A number w is at least 3 more than twice the value of z. If the value of z is...
GMAT Algebra : (Alg) Questions
A number w is at least 3 more than twice the value of z. If the value of z is 5, what is the smallest possible value of w?
Enter your answer as an integer.
1. TRANSLATE the problem information
- Given information:
- "w is at least 3 more than twice the value of z"
- \(\mathrm{z = 5}\)
- Need to find the smallest possible value of w
- The key phrase "at least" means "greater than or equal to" (\(\geq\))
- "3 more than twice z" means \(\mathrm{2z + 3}\)
- So: \(\mathrm{w \geq 2z + 3}\)
2. SIMPLIFY by substituting the known value
- Replace z with 5 in the inequality:
\(\mathrm{w \geq 2(5) + 3}\)
\(\mathrm{w \geq 10 + 3}\)
\(\mathrm{w \geq 13}\)
3. APPLY CONSTRAINTS to find the answer
- The inequality \(\mathrm{w \geq 13}\) means w can be 13, 14, 15, 16, and so on
- Since we want the smallest possible value, \(\mathrm{w = 13}\)
Answer: 13
Why Students Usually Falter on This Problem
Most Common Error Path:
Weak TRANSLATE skill: Students confuse "at least" with "exactly" or "at most"

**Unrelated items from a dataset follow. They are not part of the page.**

Caption: A simplified version of the insulin signaling pathway. Insulin or insulin-like growth factor (IGF) binds to the insulin/IGF receptor causing autophosphorylation and activation. This leads to activation of phosphoinositide-3-kinase (PI3kinase), and the end result is to phosphorylate and activate Akt and phosphorylate and deactivate glycogen synthase kinase-3 (GSK-3). Active GSK-3 deactivates glycogen synthase and eukaryotic initiation factor 2B (eIF2B) and activates insulin receptor substrate-1 (IRS-1; an inhibitor of the insulin receptor). PIP3, phosphoinositide 3,4,5-tris-phosphate; PKC, protein kinase C (adapted and modified with permission from Gould and Manji).
Paper: Antipsychotic drug mechanisms: links between therapeutic effects, metabolic side effects and the insulin signaling pathway. RR Girgis, et al. Mol Psychiatry. ;13(10):918-929. PMC3618283, F1
Pathway figure: Simplified version of the insulin signaling pathway
Probable palmitoyltransferase ZDHHC20 (gene ZDHHC20, UniProt Q0VC89, BMDBP00250)

Organism: Bos taurus
Type: enzyme
EC: 2.3.1.225, 2.3.1.-
General function: Involved in acyltransferase activity
Specific function: Catalyzes palmitoylation of Cys residues on target proteins. Catalyzes palmitoylation of Cys residues in the cytoplasmic C-terminus of EGFR, and modulates the duration of EGFR signaling by modulating palmitoylation-dependent EGFR internalization and degradation. Has a preference for acyl-CoA with C16 fatty acid chains. Can also utilize acyl-CoA with C14 and C18 fatty acid chains.

Associated metabolites
Palmityl-CoA
Organism: Homo sapiens
Source: TRRUST v2
Content: regulatory links found by sentence-based text mining and checked by hand

Activated targets (1):
- PF4 (platelet factor 4): PMID 12609849, 12732210

Targets, direction not stated (3):
- AR (androgen receptor): PMID 25158280
- ITGA9 (integrin subunit alpha 9): PMID 23139255
- SOX3 (SRY-box transcription factor 3): PMID 19799567

Transcription factor: MEIS1 (Meis homeobox 1)
VSIG8
Organism: Homo sapiens
Protein name: V-set and immunoglobulin domain-containing protein 8

Ligands in cell-cell communication lists:
CEACAM20 (Cell adhesion molecule CEACAM20): listed by Cellinker (via LIANA), NicheNet v2
FCAR (Immunoglobulin alpha Fc receptor): listed by Cellinker (via LIANA), NicheNet v2
HHLA2 (HERV-H LTR-associating protein 2): listed by Cellinker (via LIANA), NicheNet v2
LVRN (Aminopeptidase Q): listed by Cellinker (via LIANA), NicheNet v2
NTM (Neurotrimin): listed by Cellinker (via LIANA), NicheNet v2
VSIR (V-type immunoglobulin domain-containing suppressor of T-cell activation): listed by Cellinker (via LIANA), NicheNet v2
BTN3A1 (Butyrophilin subfamily 3 member A1): listed by Cellinker (via LIANA)
CD79A (B-cell antigen receptor complex-associated protein alpha chain): listed by Cellinker (via LIANA)
FCRL1 (Fc receptor-like protein 1): listed by Cellinker (via LIANA)
KIR3DL1 (Killer cell immunoglobulin-like receptor 3DL1): listed by Cellinker (via LIANA)
TREM1 (Triggering receptor expressed on myeloid cells 1): listed by Cellinker (via LIANA)
Type: protein
Organism: Homo sapiens

Targets:
1. [this protein] up-regulates FGFR2 by binding. PMID 8663044
2. [this protein] up-regulates FGFR4 by binding. PMID 1385111

Regulator: FGF4
Identifier: P08620
Protein name: Fibroblast growth factor 4
Sirtuin 1, Visfatin and IL-27 Serum Levels of Type 1 Diabetic Females in Relation to Cardiovascular Parameters and Autoimmune Thyroid Disease
Sirtuin 1, Visfatin and IL-27 Serum Levels of Type 1 Diabetic Females in Relation to Cardiovascular Parameters and Autoimmune Thyroid Disease. Magdalena Łukawska-Tatarczuk, et al. Biomolecules. 2021 Aug;11(8):1110. PMC8391548, F1

Sirtuin 1 is a possible link between metabolic and immunological pathways. The expression of sirtuin 1 depends on epigenetic factors and influences adipose tissue metabolism through various transcription factors to reduce lipogenesis [] and oxidative stress [], and it also has anti-inflammatory effects [] and regulates the secretion of adipokines []. Visfatin intracellularly (iNampt) catalyzes the reaction of the NAD+ synthesis pathway, which increases sirtuin 1 activity [], while extracellularly (eNampt) it regulates responses to oxidative stress and inflammation []. Sirtuin 1 influences the immune system through cytokines, maintaining the balance between Th1/Th2/Th17/Treg lymphocytes’ defense against autoimmunity []. IL-27, together with Treg lymphocytes, can exert an anti-inflammatory effect [], protecting against autoimmune inflammation or a pro-inflammatory effect when secreted by dendritic cells (DCs), depending on the Toll-like receptor 4 (TLR 4) []. Abbreviations: DCs—dendritic cells, eNampt—extracellular nicotinamide phosphoribosyltransferase, FOXO—forehead box O, iNampt—intracellular nicotinamide phosphoribosyltransferase, NF-κB—nuclear factor κ-light-chain-enhancer of activated B cells, PGC1a—peroxisome proliferator-activated receptor c coactivator 1a, PPAR-γ—peroxisome proliferator-activated receptor gamma, TNF-α—tumor necrosis factor α, Treg—T regulatory lymphocytes.

Possible Homo sapiens genes, matched automatically to the figure's text: NELFCD, IL6, TNF, IL13, TGFB1, TGFB2, TGFB3, IL27, IL12A, IL12B, PPARGC1A, TP53, TP63, TP73, NFKB1, RELA, RELB, REL, NFKB2
# PTPRN2
Organism: Homo sapiens
Protein name: Receptor-type tyrosine-protein phosphatase N2

Ligands in cell-cell communication lists:
Chloride ion: listed by MetaLinksDB; metabolite binding; score 800
Glycine: listed by MetaLinksDB; metabolite binding; score 445
- Grape Seed Proanthocyanidins inhibits the reaction [HMGB1 protein results in increased expression of RELA protein] (PMID 31874164)
- Grape Seed Proanthocyanidins inhibits the reaction [HMGB1 protein results in increased expression of TGFB1 protein] (PMID 31874164)
- Grape Seed Proanthocyanidins inhibits the reaction [HMGB1 protein results in increased expression of TNF mRNA] (PMID 31874164)
- [Catechin co-treated with Grape Seed Proanthocyanidins] results in increased expression of HMGCLL1 mRNA (PMID 24763279)
- [Catechin co-treated with Grape Seed Proanthocyanidins] results in increased expression of HMGCS2 mRNA (PMID 24763279)
- [Catechin co-treated with Grape Seed Proanthocyanidins] results in increased expression of HNRNPH2 mRNA (PMID 24763279)
- [Catechin co-treated with Grape Seed Proanthocyanidins] results in decreased expression of HOOK2 mRNA (PMID 24763279)
- [Catechin co-treated with Grape Seed Proanthocyanidins] results in increased expression of HOPX mRNA (PMID 24763279)
- [Catechin co-treated with Grape Seed Proanthocyanidins] results in decreased expression of HOXB2 mRNA (PMID 24763279)
- [Catechin co-treated with Grape Seed Proanthocyanidins] results in decreased expression of HOXC10 mRNA (PMID 24763279)
- [Catechin co-treated with Grape Seed Proanthocyanidins] results in increased expression of HOXC11 mRNA (PMID 24763279)
- [Catechin co-treated with Grape Seed Proanthocyanidins] results in increased expression of HOXD9 mRNA (PMID 24763279)
- [Catechin co-treated with Grape Seed Proanthocyanidins] results in increased expression of HS3ST3B1 mRNA (PMID 24763279)
- [Catechin co-treated with Grape Seed Proanthocyanidins] results in increased expression of HS6ST3 mRNA (PMID 24763279)
- Grape Seed Proanthocyanidins inhibits the reaction [[Benzo(a)pyrene co-treated with 4-(N-methyl-N-nitrosamino)-1-(3-pyridyl)-1-butanone] results in increased expression of HSD11B2 mRNA] (PMID 20146248)
- [Catechin co-treated with Grape Seed Proanthocyanidins] results in increased expression of IFNLR1 mRNA (PMID 24763279)
- [Catechin co-treated with Grape Seed Proanthocyanidins] results in increased expression of IGBP1 mRNA (PMID 24763279)
- Grape Seed Proanthocyanidins results in increased expression of and results in increased secretion of IGF2R protein (PMID 27289489)
- MIR19B1 inhibits the reaction [Grape Seed Proanthocyanidins results in increased expression of and results in increased secretion of IGF2R protein] (PMID 27289489)
- MIR19B1 inhibits the reaction [Grape Seed Proanthocyanidins results in increased expression of IGF2R mRNA] (PMID 27289489)
- [Catechin co-treated with Grape Seed Proanthocyanidins] results in decreased expression of IGFBP5 mRNA (PMID 24763279)
- [Catechin co-treated with Grape Seed Proanthocyanidins] results in increased expression of IGFBPL1 mRNA (PMID 24763279)
- [Catechin co-treated with Grape Seed Proanthocyanidins] results in increased expression of IGSF1 mRNA (PMID 24763279)
- [Catechin co-treated with Grape Seed Proanthocyanidins] results in increased expression of IL17RA mRNA (PMID 24763279)
- Grape Seed Proanthocyanidins inhibits the reaction [TGFB1 protein results in increased expression of IL1B mRNA] (PMID 31874164)
- [Catechin co-treated with Grape Seed Proanthocyanidins] results in decreased expression of IL2 mRNA (PMID 24763279)
- [Catechin co-treated with Grape Seed Proanthocyanidins] results in decreased expression of IL2RB mRNA (PMID 24763279)
- Grape Seed Proanthocyanidins inhibits the reaction [IL6 protein results in increased expression of MT1X mRNA] (PMID 20471814)
- Grape Seed Proanthocyanidins inhibits the reaction [IL6 protein results in increased expression of MT2A mRNA] (PMID 20471814)
- Grape Seed Proanthocyanidins inhibits the reaction [IL6 protein results in increased expression of SLC39A14 mRNA] (PMID 20471814)
- Grape Seed Proanthocyanidins inhibits the reaction [IL6 protein results in increased expression of SLC39A1 mRNA] (PMID 20471814)
- Grape Seed Proanthocyanidins inhibits the reaction [TGFB1 protein results in increased expression of IL6 mRNA] (PMID 31874164)
- [Catechin co-treated with Grape Seed Proanthocyanidins] results in increased expression of ING3 mRNA (PMID 24763279)
- [Catechin co-treated with Grape Seed Proanthocyanidins] results in increased expression of INPP5F mRNA (PMID 24763279)
- [Catechin co-treated with Grape Seed Proanthocyanidins] results in decreased expression of INTS1 mRNA (PMID 24763279)
- [Catechin co-treated with Grape Seed Proanthocyanidins] results in increased expression of INTS5 mRNA (PMID 24763279)
- [Catechin co-treated with Grape Seed Proanthocyanidins] results in decreased expression of IP6K2 mRNA (PMID 24763279)
- [Catechin co-treated with Grape Seed Proanthocyanidins] results in increased expression of IRS4 mRNA (PMID 24763279)
- [Catechin co-treated with Grape Seed Proanthocyanidins] results in increased expression of ITGA6 mRNA (PMID 24763279)
- [Catechin co-treated with Grape Seed Proanthocyanidins] results in decreased expression of ITPA mRNA (PMID 24763279)
- [Catechin co-treated with Grape Seed Proanthocyanidins] results in increased expression of IVNS1ABP mRNA (PMID 24763279)
- [Catechin co-treated with Grape Seed Proanthocyanidins] results in increased expression of JAZF1 mRNA (PMID 24763279)
- [Catechin co-treated with Grape Seed Proanthocyanidins] results in increased expression of JDP2 mRNA (PMID 24763279)
- [Catechin co-treated with Grape Seed Proanthocyanidins] results in decreased expression of JOSD1 mRNA (PMID 24763279)
- [Catechin co-treated with Grape Seed Proanthocyanidins] results in increased expression of KATNIP mRNA (PMID 24763279)
- [Catechin co-treated with Grape Seed Proanthocyanidins] results in decreased expression of KCNC2 mRNA (PMID 24763279)
- [Catechin co-treated with Grape Seed Proanthocyanidins] results in decreased expression of KCNJ6 mRNA (PMID 24763279)
- [Catechin co-treated with Grape Seed Proanthocyanidins] results in decreased expression of KCNS3 mRNA (PMID 24763279)
Curated chemical-gene interactions, Comparative Toxicogenomics Database
Organism: Homo sapiens

Interactions in context:
- the compound analog promotes the reaction [SLC10A1 protein results in increased transport of Taurocholic Acid] (PMID 22641618)

Compound: Acetanilides (MeSH D000083)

Some students might interpret "at least 3 more than twice z" as meaning \(\mathrm{w = 2z + 3}\) (using equality instead of inequality). With \(\mathrm{z = 5}\), they would still get \(\mathrm{w = 13}\), but they'd miss the conceptual understanding that w could be larger. While this leads to the correct numerical answer by coincidence, it shows fundamental misunderstanding of inequality language.
Second Most Common Error:
Incomplete APPLY CONSTRAINTS reasoning: Students solve correctly to \(\mathrm{w \geq 13}\) but don't identify the smallest value
Students might perform all the algebra correctly and arrive at \(\mathrm{w \geq 13}\), but when asked for the "smallest possible value," they might write "\(\mathrm{w \geq 13}\)" as their final answer instead of recognizing that this means \(\mathrm{w = 13}\). This leads to confusion about what the question is actually asking for.
The Bottom Line:
This problem tests whether students can accurately translate inequality language and then extract specific information from the resulting mathematical relationship. The translation step is crucial—misunderstanding "at least" changes the entire problem structure.